* _Task brief_:
A complete and exact copy of the data below is the task.

* _The input_:
One subsystem of 1196179.3 (emmamglass/PATHGENN), a genome-scale metabolic model of Listeria monocytogenes serotype 1/2a str. 99-6370: 4 reactions and 3 genes.
The model file names no subsystems; reactions are grouped by the subsystem or pathway that their identifiers have in BiGG, VMH, KEGG or MetaCyc.

1. 2-Hydroxy-5-Methyl-Cis,Cis-Muconate 2-Oxo-5-Methyl-Cis-Muconate Isomerase, EC 5.3.2.-
   2-Hydroxy-5-methyl-cis,cis-muconate <-> 2-Oxo-5-methyl-cis-muconate  (cytosol)
   Genes: lmo:lmo2564

2. Propanal:Nad+ Oxidoreductase (Coa-Acylating), EC 1.2.1.-, 1.2.1.87
   NAD + CoA + Propanal <-> NADH + H+ + Propionyl-CoA  (cytosol)
   Genes: lmn:LM5578_1238

3. 4-Methylcatechol:oxygen 2,3-oxidoreductase(decyclizing), EC 1.13.11.2
   4-Methylcatechol + O2 -> 2-Hydroxy-5-methyl-cis,cis-muconic semialdehyde + H+  (cytosol)
   Genes: lmn:LM5578_0721

4. 3-Methylcatechol:oxygen 2,3-oxidoreductase(decyclizing), EC 1.13.11.2
   3-Methylcatechol + O2 -> 2-Hydroxy-6-oxo-hept-2,4-dienoate + H+  (cytosol)
   Genes: lmn:LM5578_0721

Genes: lmo:lmo2564, lmn:LM5578_1238, lmn:LM5578_0721

Subsystem: Xylene degradation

* _Finished exercise_:
One subsystem of 1196179.3 (emmamglass/PATHGENN), a genome-scale metabolic model of Listeria monocytogenes serotype 1/2a str. 99-6370: 4 reactions and 3 genes.
The model file names no subsystems; reactions are grouped by the subsystem or pathway that their identifiers have in BiGG, VMH, KEGG or MetaCyc.

1. 2-Hydroxy-5-Methyl-Cis,Cis-Muconate 2-Oxo-5-Methyl-Cis-Muconate Isomerase, EC 5.3.2.-
   2-Hydroxy-5-methyl-cis,cis-muconate <-> 2-Oxo-5-methyl-cis-muconate  (cytosol)
   Genes: lmo:lmo2564

2. Propanal:Nad+ Oxidoreductase (Coa-Acylating), EC 1.2.1.-, 1.2.1.87
   NAD + CoA + Propanal <-> NADH + H+ + Propionyl-CoA  (cytosol)
   Genes: lmn:LM5578_1238

3. 4-Methylcatechol:oxygen 2,3-oxidoreductase(decyclizing), EC 1.13.11.2
   4-Methylcatechol + O2 -> 2-Hydroxy-5-methyl-cis,cis-muconic semialdehyde + H+  (cytosol)
   Genes: lmn:LM5578_0721

4. 3-Methylcatechol:oxygen 2,3-oxidoreductase(decyclizing), EC 1.13.11.2
   3-Methylcatechol + O2 -> 2-Hydroxy-6-oxo-hept-2,4-dienoate + H+  (cytosol)
   Genes: lmn:LM5578_0721

Genes: lmo:lmo2564, lmn:LM5578_1238, lmn:LM5578_0721

Subsystem: Xylene degradation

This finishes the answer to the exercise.